Through learning about the flemish renaissance and art history, I noticed how the ideas like the brevity of life, the Memento Mori, are in the core of human culture, and how its implications are present to this day.
Petrus Christus, also a flemish painter of the same period, from the school of Jan van Eyck:
There it is, at the bottom, but indistinguishible, the reminder of how life is brief and how, despite the youth of the figure, it’s temporary (one interpretation of why the fly is present here).
This delicate yet emotionally powerful representation of the passion by Van der Weyden (i.e Rogier de la Pasture) depicts not only the breathlessness of this moment, but in the bottom there’s a reminder of the brevity of life.
Of how we should use our time wisely.
Christ himself, and the idea of the Dies Irae(more on that on a later article), are a reminder to live a full life.
This motif got my attention for it being represented in several works of the period.
This is the flemish renaissance, a period/location in history I believe most of us don’t hear enough about, but that had an incredibly powerful impact on art (the composers of this time and place also shaped western music ever since). It was a period of flourishment to the arts, and to human understanding.
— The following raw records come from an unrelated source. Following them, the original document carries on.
Paper: PMC5241818
Gene lists read by software from the paper's tables and supplementary files (Rummagene). Names were converted to human gene symbols, whatever the organism studied; row order is not kept.

Column: ncomms14049-s4.xlsx-Sheet1-Unnamed_1; ncomms14049-s4.xlsx-Sheet1-Unnamed_5
Caption: Supplementary Data 3Cluster-specific genes from all 10 cluster of 68k PBMCs, and 3 clusters identified within myeloid cells (cluster 9)
Genes (807): A4GALT, ABCA1, ABCC3, ABHD1, ABI3, ACRBP, ACSS3, ACTB, ACTG1, ACTG2, ADAM15, ADAMTS2, ADAMTS5, ADAMTS7, ADAP2, ADGRG1, ADRA2B, AFDN, AGAP3, AGTRAP, AHCTF1, AIF1, AIRE, AKAP19, AKR1C3, ALDH4A1, ALOX12, ALOX5AP, ANKRD11, ANKRD34B, ANKRD9, ANPEP, ANXA1, AOAH, APLP2, APOBEC3A, APOBEC3G, APOBR, APP, AQP10, AQP8, ARAP1, ARG1, ARHGAP18, ARHGAP24, ARHGAP6, ARHGEF10L, ARHGEF28, ARHGEF40, ARID3A, ARPC1B, ARRDC5, ARSD, ASCL2, ASGR1, ASGR2, ASIP, ATP2A2, ATP6V0A1, AURKC, AXIN2, B2M, BANK1, BCAN, BCAR1, BCL2L1, BEND2, BLTP1, BLVRB, BRI3, BST1, BTG1, BTNL8, C19orf33, C1QA, C1QB, C1QC, C1S, C1orf115, C1orf21, C8orf88, CA2, CABP5, CACNA1H, CALD1, CALHM6, CAPG, CARD19, CAST, CATSPER1, CAVIN2, CAVIN3, CBLN3, CCDC88B, CCL3, CCL4, CCL5, CCR10, CD14, CD151, CD160, CD163, CD209, CD247, CD300A, CD300E, CD300LB, CD36, CD37, CD4, CD40, CD52, CD63, CD68, CD7, CD74, CD79A, CD79B, CD8A, CD8B, CD9, CD93, CDA, CDH1, CDKN1A, CEACAM3, CEBPA, CEBPD, CFAP92, CFD, CFP, CHST13, CHST8, CIITA, CIMAP1B, CLCN4, CLDN16, CLDN22, CLDN5, CLEC10A, CLEC1B, CLEC3B, CLEC4C, CLEC4D, CLEC4E, CLEC4G, CLIC1, CLIC3, CLMN, CLU, CMKLR1, CMTM2, CMTM5, COMMD9, COTL1, CPVL, CRISPLD1, CRISPLD2, CRYBB3, CSDC2, CSF3R, CST3, CST7, CTDSPL, CTSA, CTSS, CTSW, CTSZ, CTTN, CUX2, CXCL10, CXCR2, CXXC5, CYB561A3, CYBA, CYBB, CYP1B1, CYP27A1, DAB2, DBT, DEFB1, DERL3, DMRT2, DMTN, DNAH7, DNAJC28, DNASE1L3, DOCK5, DRC7, DTX2, DUSP1, DUSP2, EAF2, EDEM3, EFHD2, EGFL7, EHBP1L1, EHD2, EHD3, EIF3B, ELANE, EMILIN2, ENKUR, ENTPD1, EPDR1, EPHB2, EPHB4, EPOP, EREG, ESAM, ESPL1, EVC2, F13A1, F2RL3, FAM124A, FAM20C, FAXDC2, FBN1, FCAR, FCER1A, FCER1G, FCER2, FCGR1A, FCGR3A, FCGRT, FCN1, FCRL6, FERMT3, FES, FGF2, FGFBP1, FGFBP2, FGFR4, FGR, FIRRM, FLNA, FOLR2, FOLR3, FOS, FOSB, FPR1, FREY1, FRMD3, FSTL1, FSTL3, FTH1, FTL, FUOM, FXYD4, FXYD6, FZD2, G0S2, GALNT15, GALNT7, GAS2L1, GFI1B, GGA1, GIGYF2, GLB1L2, GLT1D1, GMPR, GNAZ, GNG11, GNLY, GP1BA, GP2, GP6, GP9, GPX1, GRAP2, GRHL1, GRIK4, GRIK5, GRK4, GRN, GSN, GSTA1, GSTO1, GSTP1, GZMA, GZMB, GZMH, GZMK, GZMM, H2AC6, H2BC11, H2BC12, H3-3B, HBA1, HBEGF, HBG1, HBG2, HCK, HCST, HERC3, HES1, HES4, HES5, HGD, HK3, HLA-A, HLA-B, HLA-C, HLA-DMA, HLA-DMB, HLA-DOB, HLA-DPA1, HLA-DPB1, HLA-DQA1, HLA-DQA2, HLA-DQB1, HLA-DRA, HLA-DRB1, HLA-DRB5, HLX, HMOX1, HNMT, HOMER3, HOPX, HOXA3, HOXA4, HP, HPDL, HVCN1, ID1, ID2, ID3, IER2, IER5L, IFI27, IFI30, IFITM2, IFITM3, IGFBP7, IGLL5, IGSF6, IL17A, IL17RA, IL1B, IL1RN, IL2RB, IL32, IL3RA, ILK, INKA2, INPP5A, IQGAP2, IRF7, IRF8, ISG15, ITGA2B, ITGAM, ITGB3, ITGB5, ITM2C, ITSN1, JAM3, JCHAIN, JUN, JUNB, JUND, KAT2B, KCNE3, KCNJ4, KCNK17, KDM4B, KIAA0513, KIAA0930, KIFC3, KIR3DL2, KLF6, KLRB1, KLRC1, KLRC2, KLRD1, KLRG1, KRABD1, KRT5, LAIR2, LAT2, LCN2, LDHB, LEFTY1, LEMD3, LGALS1, LGALS12, LGALS2, LGALS3, LGALSL, LIG3, LILRA4, LILRB2, LILRB4, LILRB5, LIMS1, LMNA, LMTK1, LRFN4, LRGUK, LRMDA, LRP1, LRP3, LRRC25, LRRC26, LRRTM2, LSMEM1, LST1, LTB, LTBR, LY6G6F, LY86, LYAR, LYL1, LYPD2, LYVE1, LYZ, M1AP, MAFB, MAFG, MANSC4, MAP1A, MAP3K3, MAP3K7CL, MAPKAPK2, MARCO, MARVELD1, MATK, MAX, MBOAT2, MCEMP1, MCUR1, MEF2C, MEFV, MEIS1, METRNL, METTL25, MFSD1, MGLL, MIDN, MITF, MLC1, MMD, MPEG1, MPIG6B, MPO, MPP1, MROH1, MS4A1, MS4A6A, MS4A6E, MS4A7, MT-ATP6, MT-CO1, MT-CO2, MT-CO3, MT-CYB, MT-ND1, MT-ND2, MT-ND4, MTCL1, MTPN, MXD4, MYBL2, MYCL, MYEOV, MYL6, MYL9, MYLK, MYO9B, MYOM2, MZB1, NACA2, NAT16, NCF1, NCF2, NCOA4, NCR3, NCS1, NDST1, NECAB2, NECTIN2, NEURL1B, NEXN, NFAM1, NFE2, NFKBIA, NIBAN2, NICOL1, NIPAL2, NKD2, NKG7, NLRP12, NOL3, NPC2, NPTX2, NRG1, NRGN, NT5C3A, NTM, NUP214, NXN, OASL, OAZ1, ODC1, OGFRL1, OPHN1, P2RY12, PAH, PARD3, PARPBP, PARVB, PATL2, PBX1, PCDHB5, PDGFA, PDLIM1, PDZD2, PDZK1IP1, PER1, PF4, PF4V1, PFN1, PGRMC1, PHC2, PID1, PILRA, PLAAT1, PLAAT3, PLAC8, PLAUR, PLCB4, PLD4, PLEK, PLEKHM2, PLEKHO1, PLPP5, PLXNB2, PLXND1, PMAIP1, POU2AF3, POU2F2, PPBP, PPIF, PPM1F, PPP1R14A, PPP1R14B, PPP1R27, PPP2CB, PRAM1, PRF1, PRKAR2B, PRSS1, PRSS23, PRSS3, PRSS57, PRTFDC1, PSAP, PSRC1, PTAFR, PTCRA, PTGDR, PTGDS, PTGR1, PTGS1, PTPN14, PTPN18, PTPRE, PTPRN, PTX3, PVALB, PYCARD, PYGL, RAB11FIP1, RAB13, RAB32, RAB9B, RAMP1, RAPGEFL1, RASGRP4, RASSF4, RBMS3, RBP7, RBPMS2, REN, RETN, RGS18, RGS6, RHOC, RILP, RNASE6, RNF175, RNF215, RORB, RPL10, RPL11, RPL13, RPL13A, RPL18A, RPL21, RPL3, RPL32, RPL34, RPL7, RPLP1, RPS12, RPS14, RPS18, RPS19, RPS2, RPS27, RPS27A, RPS3, RPS3A, RPS4X, RPS5, RPS6, RPS8, RRBP1, RTL8B, RUFY1, RUSC2, RXRA, S100A10, S100A11, S100A12, S100A4, S100A6, S100A8, S100A9, S100B, S1PR3, S1PR5, SAMD14, SAPCD2, SAT1, SATB2, SCARF1, SCGB1C1, SCN1B, SCO2, SCT, SELP, SEMA6B, SERINC4, SERPINA1, SERPINE1, SERPINF1, SETD1A, SEZ6, SFXN5, SH2D1B, SH3BGRL2, SH3BGRL3, SH3BP5L, SHD, SHROOM1, SIGLEC1, SIGLEC15, SIGLEC7, SIRPA, SIRPB2, SLC11A1, SLC15A3, SLC17A7, SLC17A9, SLC1A2, SLC1A7, SLC25A35, SLC38A8, SLC43A2, SLC46A2, SLC6A9, SLC7A7, SLCO5A1, SLFN14, SMIM5, SMOX, SMPD3, SNCA, SNX24, SPARC, SPATA46, SPHK1, SPI1, SPIB, SPON2, SPX, SRGN, ST14, STAB1, STAG3, STEAP1, STMN1, STX3, STXBP2, SYK, SYNGR1, SYTL3, TAC3, TAF13, TAGLN2, TAL1, TAMALIN, TBX21, TBXAS1, TCEAL5, TCFL5, TCL1A, TCL1B, TCN1, TENT5B, TESC, TFAP2E, TFEB, TFPI, TGFBI, THBS1, TIGD4, TIGIT, TIMP1, TIMP2, TKTL1, TLN1, TMEM150B, TMEM176A, TMEM176B, TMEM178A, TMEM210, TMEM40, TMEM8B, TMEM91, TMSB10, TMSB4X, TNFAIP2, TNFRSF17, TNFRSF18, TNFRSF1B, TNFSF4, TNNC2, TNNT1, TP53TG3, TPCN1, TPM1, TPM2, TPM4, TPP1, TPPP3, TPSAB1, TPST2, TPT1, TRAPPC3L, TREM1, TREML1, TRIM58, TRMT9B, TRPM2, TRPV4, TSC22D1, TSPO, TTC38, TTC7B, TUBA1C, TUBA4A, TUBB1, TWIST1, TYMP, TYROBP, UBE2C, UBE2M, UCN, UPK3A, UTF1, VCAN, VEGFA, VENTX, VIM, VMO1, VPREB1, VPREB3, VSIG4, VWF, WDR70, WLS, XCL1, XCL2, XPNPEP1, YWHAH, ZBTB38, ZCCHC17, ZCCHC18, ZCCHC24, ZDHHC1, ZFHX3, ZGLP1, ZMYND8, ZNF114, ZNF132, ZNF185, ZNF366, ZNF385D, ZNF467, ZNF470, ZNF547, ZNF562, ZNF618, ZNF683, ZNF697
Genes (16): ACACB, ACOT6, ACSBG2, ALOX12, AUH, BMPR1B, CBR4, CPT1B, CYP4B1, ELOVL4, FASN, HACD3, HSD17B3, RDH11, SDHD, SERINC1
Column: medi-103-e37207-s004.pdf-264-ACSBG2

Genes (14): ACOT6, ACOT8, ACSBG2, ALOX12, BMPR1B, CBR4, CYP4B1, D2HGDH, ELOVL2, FASN, PHYH, PRKAA2, PRKAG2, SDHD
Column: medi-103-e37207-s004.pdf-265-ELOVL2

Genes (12): ACSBG2, ALOX12, AUH, CBR4, CYP4B1, DPEP2, ELOVL2, FASN, GCDH, HACD3, HACL1, HSD17B8
Column: medi-103-e37207-s004.pdf-266-PDHB

Genes (10): ACACB, ACOT6, ACSBG2, ALOX12, BMPR1B, CPT1B, CYP4B1, D2HGDH, ELOVL2, FASN
Column: medi-103-e37207-s004.pdf-267-AUH

Genes (8): ACADL, ACOT6, ACSBG2, ALOX12, CYP4B1, ELOVL2, FASN, HSD17B3
Column: medi-103-e37207-s004.pdf-268-ACSBG2

Genes (15): ACACB, ACOT6, ACSBG2, AUH, BMPR1B, CYP4B1, ELOVL2, FASN, HACD3, HACL1, PDHB, PHYH, PRKAG2, RDH11, SDHD
Column: medi-103-e37207-s004.pdf-269-ACSBG2

Genes (11): ACACB, ACOT6, ACSBG2, ALOX12, CBR4, CPT1B, CYP4B1, ELOVL2, FASN, MMAA, PRKAA2
Column: medi-103-e37207-s004.pdf-271-CPT1B

Genes (16): ACOT6, ACSBG2, ALOX12, AUH, BMPR1B, CYP4B1, ELOVL2, ELOVL4, FASN, GCDH, HACD3, PDHB, PHYH, PRKAG2, RDH11, SDHD
Column: medi-103-e37207-s004.pdf-272-SDHD

Genes (13): ACACB, ACOT6, ACSBG2, ALOX12, BMPR1B, CPT1B, CYP4B1, D2HGDH, ELOVL2, ELOVL4, FASN, HACD3, RDH11
Column: medi-103-e37207-s004.pdf-273-HACL1

Genes (14): ACAA2, ACADVL, ACSBG2, ALDH3A2, ALOX12, CPT1B, CYP4B1, D2HGDH, ELOVL2, FASN, HIBCH, HSD17B3, PRKAA2, SLC27A2
Column: medi-103-e37207-s004.pdf-274-HSD17B3

Genes (11): ACACB, ACSBG2, ALOX12, CPT1B, CYP4B1, D2HGDH, ELOVL2, FASN, HSD17B3, SERINC1, SLC27A3
Column: medi-103-e37207-s004.pdf-275-ELOVL2

Genes (8): ACOT6, ACSBG2, ALOX12, CBR4, CPT1B, CYP4B1, ELOVL2, FASN
Column: medi-103-e37207-s004.pdf-276-ALOX12

Genes (10): ACACB, ACOT6, ACSBG2, ALOX12, BMPR1B, CYP4B1, ELOVL2, ELOVL4, FASN, SDHD
Column: medi-103-e37207-s004.pdf-277-ELOVL2

Genes (10): ACSBG2, ALOX12, CPT1B, CYP4B1, D2HGDH, ELOVL2, FASN, HSD17B3, RDH11, SERINC1
Column: medi-103-e37207-s004.pdf-278-ACSBG2

Genes (10): ACOT6, ACOT8, ACSBG1, ACSBG2, ALOX12, BMPR1B, CYP4B1, ELOVL2, FASN, PRKAG2
Column: medi-103-e37207-s004.pdf-280-ALOX12

Genes (7): ACSBG2, ALDH3A2, ALOX12, CYP4B1, ELOVL2, FASN, HSD17B3
Column: medi-103-e37207-s004.pdf-281-ELOVL2

Genes (12): ACSBG1, ACSBG2, ALOX12, CPT1B, CYP4B1, D2HGDH, ELOVL2, ENO3, FASN, HACL1, PCBD1, PHYH
Column: medi-103-e37207-s004.pdf-284-ACSBG2

Genes (10): ACACB, ACOT6, ACSBG2, ALOX12, BMPR1B, CPT1B, CYP4B1, ELOVL2, FASN, RDH11
Column: medi-103-e37207-s004.pdf-285-ELOVL4

Genes (13): ACOT6, ACOT8, ACSBG2, ALOX12, BMPR1B, CYP4B1, ELOVL2, ELOVL4, FASN, HACD3, NDUFAB1, PHYH, SDHD
Column: medi-103-e37207-s004.pdf-286-D2HGDH

Genes (13): ACADVL, ACBD5, ACOT6, ACSBG2, ALOX12, CBR4, CPT1B, CYP4B1, D2HGDH, ELOVL2, FASN, MMAA, PRKAA2
Column: medi-103-e37207-s004.pdf-288-ACOT6

Genes (11): ACACB, ACOT6, ACSBG1, ACSBG2, ALOX12, CYP4B1, ELOVL2, ENO3, FASN, HSD17B3, PCBD1
Column: medi-103-e37207-s004.pdf-290-FASN

Genes (12): ACADVL, ACOT6, ACSBG2, ALOX12, BMPR1B, CPT1B, CYP4B1, D2HGDH, ELOVL2, FASN, HSD17B3, SERINC1
Column: medi-103-e37207-s004.pdf-291-FASN

Genes (11): ACACB, ACOT6, ACSBG2, ALOX12, BMPR1B, CYP4B1, D2HGDH, ELOVL2, FASN, HSD17B3, RDH11
Column: medi-103-e37207-s004.pdf-293-FASN

Genes (10): ACOT6, ACSBG2, ALOX12, CBR4, CPT1B, CYP4B1, D2HGDH, ELOVL2, FASN, HSD17B3
Column: medi-103-e37207-s004.pdf-294-CPT1B

Genes (12): ACADVL, ACOT6, ACSBG1, ACSBG2, ALOX12, CPT1B, CYP4B1, D2HGDH, ELOVL2, ENO3, FASN, PCBD1
Column: medi-103-e37207-s004.pdf-295-ACOT6

Genes (5): AKAP8L, FOXP3, ZBTB48, ZNF580, ZNF8
Column: medi-103-e37207-s006.pdf-1-AKAP8L

Genes (5): HOMEZ, PBX4, TIGD1, ZNF337, ZNF431
Column: medi-103-e37207-s006.pdf-2-TIGD1

Genes (6): IRF3, PROX2, STAT4, ZBTB25, ZBTB32, ZNF605
Column: medi-103-e37207-s006.pdf-8-ZBTB25

Genes (10): EOMES, NEUROD1, SAFB2, SATB2, SNAI3, ZNF528, ZNF546, ZNF621, ZNF80, ZNF841
Column: medi-103-e37207-s006.pdf-12-ZNF621

Genes (8): AKNA, DMRTA1, POU5F1, SPI1, ZNF316, ZNF707, ZNF783, ZSCAN9
Column: medi-103-e37207-s006.pdf-14-POU5F1

Genes (10): ASCL2, GFI1, IRF1, NHLH1, TAL2, ZNF302, ZNF333, ZNF397, ZNF417, ZNF529
Column: medi-103-e37207-s006.pdf-15-ZNF333

Genes (5): IRF4, TBX19, ZNF121, ZNF276, ZNF529
Column: medi-103-e37207-s006.pdf-16-ZNF529
Paper: PMC6163039
Gene lists read by software from the paper's tables and supplementary files (Rummagene). Names were converted to human gene symbols, whatever the organism studied; row order is not kept.

Column: NIHMS78796-supplement-Supplementary_table_2.xlsx-Sheet1-GeneID; NIHMS78796-supplement-Supplementary_table_2.xlsx-Sheet1-symbol
Caption: upregulated genes in the tumour edge associate with stromal cells and the extracellular matrix (**Supplementary Table 2**)
Genes (90): CXCL14, TEDC1, CYS1, FBXL6, BDKRB2, NDUFS8, CLIC5, COL1A2, PTPRR, TENT5A, CABP7, BMF, VLDLR, MUC13, GBE1, LCN15, RPS6KA5, FST, WDR62, CEACAM1, IGFBP7, ANTKMT, VIM, COL1A1, COL3A1, P4HA1, GAS2L1, PRR15L, TNC, HAGHL, LOXL1, TRIM47, H2AX, BASP1, ACTA1, PDK1, CDH24, PLIN2, LOXL4, MYH2, ITLN1, ACTA2, F2RL1, DNAJB9, TROAP, HILPDA, ADM5, PLOD2, PIF1, CA2, CDH11, ABCA5, MMP10, FBXO2, PARM1, LRFN4, NAA10, MROH6, CCN1, KLF10, PAG1, IL6R, NRN1, FN1, PGK1, COL4A1, EXOSC4, MMP2, PPFIA4, CRIP2, ATAD3B, PGP, IL1RAP, FBN1, MYL9, RGS4, NDRG1, RECQL4, CTXN1, LYZ, TIMP3, TONSL, COL12A1, C6, CEACAM5, CLDN18, BNIP5, FAM13A, ARLN, BNIP3L
Source: Rummagene, which extracts columns of genes from supplementary tables. Genes are given as human symbols even where the study used another organism, and not in the table's order.

Genes (550): ABCA7, ABCA9, ABCB1, ABCB9, ABCD4, ACER1, ACOT2, ACOT4, ACSF2, ACVR1C, ADAMTS1, ADCY2, ADGRF1, ADGRF4, ADGRG7, ADH7, ADIPOR2, ADM, ADORA2B, AHI1, AJUBA, AKAP9, ALAS2, ALDH1A1, ALDH1A2, ALDOB, AMD1, AMER3, AMMECR1, ANK3, ANKRD22, ANXA13, ANXA3, ANXA9, AP1AR, APOBEC1, APOBEC3H, APOL6, ARHGEF37, ARL9, ARTN, ASB13, ASNS, ASS1, ASTN1, ATP8A1, AWAT1, BACE2, BAX, BBS5, BCO2, BDNF, BEST2, BHLHE40, BICDL2, BIRC3, BIRC5, BMP7, BMPER, BPIFB3, BYSL, C2CD3, C2CD4B, C3, CA1, CA2, CAB39L, CACNA2D2, CAPN2, CASS4, CBFA2T3, CCDC17, CCDC3, CCL11, CCL18, CCL2, CCL20, CCL23, CCL3, CCN1, CCN2, CCNA2, CCND1, CCNO, CCR2, CCR9, CCT6A, CD276, CD96, CDA, CDC42EP1, CDH15, CDHR2, CDKN2B, CENPA, CERS6, CFAP263, CFB, CGB8, CH25H, CHAC1, CHI3L1, CHP2, CHRDL2, CHST11, CLCF1, CLCN2, CLDN2, CLEC4A, CLEC4E, CLEC7A, CMPK2, CNKSR2, CNKSR3, CNTN2, COBLL1, COL1A2, COL4A3, CRB3, CROT, CSF3R, CST6, CUBN, CXCL1, CXCL10, CXCL11, CXCL17, CXCL2, CXCL3, CXCL6, CXCL8, CYP26A1, CYP2D6, CYP4F12, CYP4F8, CYYR1, DCUN1D5, DDB2, DDIT4, DDX52, DDX60, DNAH1, DNAJB7, DNAJC12, DNM3, DNTT, DPH5, DPYD, DRAM1, E2F5, E2F7, EARS2, ECT2, EDA2R, EEIG1, EHHADH, ELL3, ENC1, ENDOD1, ENTPD5, EPB41L2, EPHA2, EPHX4, ERBB2, EREG, ERO1A, ETFDH, ETNK1, ETV4, ETV5, FAAH2, FABP5, FAM131B, FAM162A, FAM169A, FAM3C, FAN1, FBXL16, FCER1A, FCGR1A, FECH, FITM1, FKTN, FLT1, FMO5, FNBP1L, FRAT2, FUT2, FXYD3, FZD10, GADD45A, GALNT2, GALR3, GDF15, GDF3, GDPD2, GDPD3, GNA11, GNA14, GPATCH4, GPR15, GPR176, GPR84, GPRC5C, GREB1L, GREM1, GRK3, GRPEL2, GSTM1, GUCA2A, GUCA2B, GUCY2C, HADH, HAPLN3, HBA2, HBB, HBG2, HCN3, HEMGN, HGF, HIP1R, HKDC1, HNF4G, HOMER1, HOMER2, HOXB7, HPDL, HPGD, HR, HSD11B1, HSD11B2, HSH2D, HSPA4L, HSPA5, IER3, IFITM3, IGFBP4, IL13RA2, IL17RE, IL1A, IL22, IL23A, ILDR1, INHBB, IRAG2, ITGB8, JRK, KBTBD6, KCNC4, KCNF1, KCNK5, KDM3A, KIF12, KIF16B, KIF21A, KIFC3, KLB, KLHL41, KLK15, KRT20, KRT7, KRT80, LARGE2, LCN15, LCN2, LDHB, LDHD, LEF1, LGALS4, LGALS8, LGALSL, LGR6, LHFPL7, LILRA3, LINS1, LRP8, LRRC36, LRRC66, LST1, LYG2, MAFF, MAP4K4, MAPK11, MAPK6, MBOAT1, MCM10, MCOLN2, MCTP1, MDH1B, MDM2, ME1, MET, METTL13, MICAL2, MKRN1, MMP2, MMP7, MMP9, MPST, MPZL2, MPZL3, MTF1, MTNR1A, MTTP, MYCBPAP, MYH2, MYL5, MYO1D, MYOF, NAAA, NAB2, NAGS, NAPSA, NDP, NHERF1, NHERF4, NIFK, NLGN1, NLRC4, NNMT, NOC4L, NOL6, NOS2, NPY5R, NQO1, NR0B2, NR1H4, NR2E1, NR3C2, NR4A2, NRG1, NRG4, NSUN7, NUDT4, OAZ3, ODC1, OSMR, PAG1, PANK3, PAPPA, PARP12, PBLD, PCCA, PCK1, PCSK1, PDE4B, PDE6A, PDK4, PEX11A, PF4, PF4V1, PFKFB3, PHLDB2, PHLPP2, PHYH, PI3, PIP, PIR, PLA1A, PLA2G2A, PLA2G7, PLCD1, PLCXD3, PLIN2, PLK2, PLTP, PMAIP1, PNO1, PNP, POLA1, POLR1C, PPARG, PPARGC1A, PPM1B, PRDX6, PRMT6, PROCR, PROM1, PROM2, PRR15, PRR5L, PSAT1, PSD2, PSD3, PTPN14, PUS7, PYY, RAG2, RAI14, RAPGEFL1, RASGRP1, RBM20, RCN1, RIMS4, RNF152, RNF182, RNF183, RORC, RPF2, RPRML, RPS27L, RRP12, RSAD2, RUNDC3B, RUNX1, S100A9, SAA1, SAPCD2, SCEL, SCNN1A, SCNN1G, SCRN3, SDC3, SDR16C5, SDR42E1, SEMA3B, SERPINA2, SERPINA3, SERPINB1, SERPINB3, SERPINB5, SERPINB8, SERPINC1, SERPINE1, SETD9, SH2D7, SKA3, SLA2, SLC16A1, SLC17A4, SLC19A2, SLC1A1, SLC22A5, SLC23A2, SLC25A40, SLC25A41, SLC26A2, SLC27A2, SLC28A3, SLC4A4, SLC51B, SLC5A1, SLC6A4, SLC6A7, SLC7A11, SLC7A4, SLC9A4, SLCO4A1, SLCO5A1, SMAD3, SNX3, SPAG1, SPINK1, SPIRE2, SPON1, SRCIN1, SRI, SRM, SRSF12, SRXN1, SST, ST3GAL4, ST6GAL2, ST8SIA1, STAMBPL1, STC1, STEAP4, STK39, STON2, SUCLG2, SULF2, SUSD1, SUV39H2, SVOPL, SYCP2, SYNCRIP, TAFA1, TAFA3, TAL2, TAS2R31, TBX21, TBXAS1, TCEA2, TCEA3, TCN1, TEX10, TFPI2, TGM1, TGM3, THRSP, TIMP1, TJP3, TLE4, TLR4, TM4SF18, TM4SF4, TMC4, TMCC3, TMEFF2, TMEM117, TMEM132A, TMEM170A, TMEM37, TMEM45B, TMEM82, TMIGD1, TNFRSF11B, TNIP3, TNMD, TP53INP2, TRIB3, TRIM22, TRIM29, TRIM36, TRIM5, TRIP13, TRPM6, TSPAN1, TST, TTC12, TTR, TUBAL3, TUSC3, TXN, TYMS, UHRF1, UNC5CL, USP2, UTP15, VAV3, VCAM1, VCAN, VDR, VIL1, VIPR1, VNN2, WARS1, WDR12, WDR43, WDR77, XPNPEP2, XPOT, YPEL5, ZG16, ZMAT3, ZMIZ1, ZMYND15, ZNF365, ZNFX1, ZYG11B
Column: 12864_2015_2168_MOESM1_ESM.xls-Colon_6_7Gy_4d_vs_control-Unnamed_11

The Rationalization of Death
We come up with descriptions, theories and explanations for the beyond, but despite that, so few of us really appreciate the brevity of life deeply.
Our time is running out, that’s the only consistent part of the equation. And yet we seem to forget about it, or not care at all, wasting it with the things that several times don’t even fulfill our most profound desires.
This is where Art, true art, finds its way on us, and where we surrender to it, let it in.
Let the mastery of these painters take away your breath, allow for the aesthetic to enter your world, learn about the subtle clues the composer hid in plain sight as they sparkle in front of you, now aware of it, now participant in it, now truly seeing.
This is true connection.
Thank you for reading.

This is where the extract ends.